Originally Published: July 16, 2009

Have you yet read Lisa Robertson's Magenta Soul Whip? I haven't, fully, due to the previously mentioned feelings of deep inadequacy my first foray brought up. I picked it up and read umpteen pages, and then skimmed the rest, flipping it like a flip book to see how the texture of the language makes an image rise up, holographically from the pages. I AM going to read it, for real, soon, O reading, posture of stillness and the eyes darting, and the experience of reading it will be much bigger-better-faster-quieter than the experience of talking about it--not so different from theater, really, Joel, I think: to some extent, you have to be there. And maybe there's the dynamic and distinguished difference between poetry and criticism/response to poetry. Not to say that poetics or writing about poetry or thinking and feeling about poetry is necessarily not describable as poetry, but maybe at least for me there is somehow a qualitative difference in the experience of reading it. Or maybe that's bull-hockey and all letters in arrangement on the page are permissive in all the same way. Or maybe it's totally true, quantitatively, and a team of neuroaesthetes have measured synaptic charge during reading experiences and thusly determined what qualifies as poetry.

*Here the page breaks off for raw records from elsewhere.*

filtered-Reactions.tbl (DriesClose/Validation-PaRMMoSaHN): methylaspartate cycle
Organism: an organism or community that the file does not name
22 reactions and 7 genes.

reaction | equation | compartment | EC | gene rule | PMID
acetyl-CoA:oxaloacetate C-acetyltransferase (thioester-hydrolysing) | H2O + Acetyl-CoA + Oxaloacetate → H+ + CoA + Citrate | cytosol | 2.3.3.3, 2.3.3.16, 2.3.3.1, 4.1.3.7 | MAHDIM_06865 | -
citrate hydroxymutase | Citrate ⇌ Isocitrate | cytosol | 4.2.1.3, 4.2.1.4 | MAHDIM_03775 | -
Isocitrate:NADP+ oxidoreductase (decarboxylating) | NADP + Isocitrate → CO2 + 2-Oxoglutarate + NADPH | cytosol | 1.1.1.42 | MAHDIM_03780 | -
Isocitrate:NADP+ oxidoreductase (decarboxylating) | NADP + Isocitrate ⇌ H+ + NADPH + Oxalosuccinate | cytosol | 1.1.1.42 | MAHDIM_03780 | -
oxalosuccinate carboxy-lyase (2-oxoglutarate-forming) | H+ + Oxalosuccinate → CO2 + 2-Oxoglutarate | cytosol | 1.1.1.42 | MAHDIM_03780 | -
Isocitrate:NADP+ oxidoreductase | NADP + D-threo-Isocitric acid ⇌ H+ + NADPH + Oxalosuccinate | cytosol | 1.1.1.42 | MAHDIM_03780 | -
Isocitrate:NADP+ oxidoreductase | NADP + D-erythro-Isocitric acid ⇌ H+ + NADPH + Oxalosuccinate | cytosol | 1.1.1.42 | MAHDIM_03780 | -
isocitrate hydro-lyase (cis-aconitate-forming) | Isocitrate ⇌ H2O + cis-Aconitate | cytosol | 4.2.1.3, 4.2.1.4 | MAHDIM_03775 | -
citrate hydro-lyase (cis-aconitate-forming) | Citrate ⇌ H2O + cis-Aconitate | cytosol | 4.2.1.3, 4.2.1.4 | MAHDIM_03775 | -
isocitrate hydro-lyase (cis-aconitate-forming) | D-threo-Isocitric acid ⇌ H2O + cis-Aconitate | cytosol | 4.2.1.3, 4.2.1.4 | MAHDIM_03775 | -
isocitrate hydro-lyase (cis-aconitate-forming) | D-erythro-Isocitric acid ⇌ H2O + cis-Aconitate | cytosol | 4.2.1.3, 4.2.1.4 | MAHDIM_03775 | -
citrate hydroxymutase | Citrate ⇌ D-threo-Isocitric acid | cytosol | 4.2.1.3, 4.2.1.4 | MAHDIM_03775 | -
Isocitrate:NADP+ oxidoreductase (decarboxylating) | NADP + D-threo-Isocitric acid → CO2 + 2-Oxoglutarate + NADPH | cytosol | 1.1.1.42 | MAHDIM_03780 | -
citrate hydroxymutase | Citrate ⇌ D-erythro-Isocitric acid | cytosol | 4.2.1.3, 4.2.1.4 | MAHDIM_03775 | -
Isocitrate:NADP+ oxidoreductase (decarboxylating) | NADP + D-erythro-Isocitric acid → CO2 + 2-Oxoglutarate + NADPH | cytosol | 1.1.1.42 | MAHDIM_03780 | -
(S)-malate hydro-lyase (fumarate-forming) | L-Malate ⇌ H2O + Fumarate | cytosol | 4.2.1.2 | - | -
fumarate reductase | Fumarate + Menaquinol 8 → Succinate + Menaquinone 8 | cytosol | 1.3.5.1 | (MAHDIM_02485 or MAHDIM_07070 or MAHDIM_07075) and MAHDIM_06420 | -
fumarate reductase complex (i.e. FRD, involved in anaerobic respiration, repressed in aerobic respiration) | Succinate + Ubiquinone-8 → Fumarate + Ubiquinol-8 | cytosol | 1.3.5.1 | - | -
fumarate reductase | Fumarate + 2-Demethylmenaquinol 8 → Succinate + 2-Demethylmenaquinone 8 | cytosol | 1.3.5.1 | (MAHDIM_02485 or MAHDIM_07070 or MAHDIM_07075) and MAHDIM_06420 | -
Succinic dehydrogenase | Succinate + Ubiquinone-6 → Fumarate + Ubiquinol-6 | cytosol | 1.3.5.1 | - | -
succinate dehydrogenase (menaquinol 7:0 proton) | Fumarate [cytosol] + mql7 [extracellular space] ⇌ Succinate [cytosol] + Menaquinone 7 [extracellular space] | several | 1.3.5.1 | (MAHDIM_02485 or MAHDIM_07070 or MAHDIM_07075) and MAHDIM_06420 | -
succinate dehydrogenase (methylmenaquinol 7: 0proton) | Fumarate [cytosol] + methymenaquinol 7 [extracellular space] → Succinate [cytosol] + methylmenaquinone 7 [extracellular space] | several | 1.3.5.1 | (MAHDIM_02485 or MAHDIM_07070 or MAHDIM_07075) and MAHDIM_06420 | -

Genes: MAHDIM_03780, MAHDIM_06865, MAHDIM_03775, MAHDIM_02485, MAHDIM_07070, MAHDIM_07075, MAHDIM_06420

There's a few (two, really, with a changeable dozen others) poets whose work has enduringly done this for me, and I've always felt safe mentioning them when anyone asks me who I particularly like to read: Marjorie Welish; Clark Coolidge. In reverse order, chronologically; The Crystal Text was my high-school discovery, at the Barnes & Noble on 17th Street and Fifth Avenue in New York City, which I believe has the dubious honor of being the very first Barnes & Noble EVER, while Marjorie W's colossal abstraction was inhaled, perhaps an anodyne, along with the agri-businesslike sickness of the air at the Iowa Writers Workshop in the early 1990s. I'm really talking about agriculture, here, you know. I wonder which workshop leader at the moment was hot on that beautiful book The Windows Flew Open.

And, I confess, I've read none of Lisa Robertson's previous several books, all of which have been heavily recommended to me. This is kind of a common situation for me as a reader of poetry: I think something like "I know it must be really good and it will wait for me; I'll get to it later than everyone else. If people stop talking about it or recommending it to me then I'll know it wasn't really that good and I didn't need to waste time seeking it out, forming an opinion of it, etc."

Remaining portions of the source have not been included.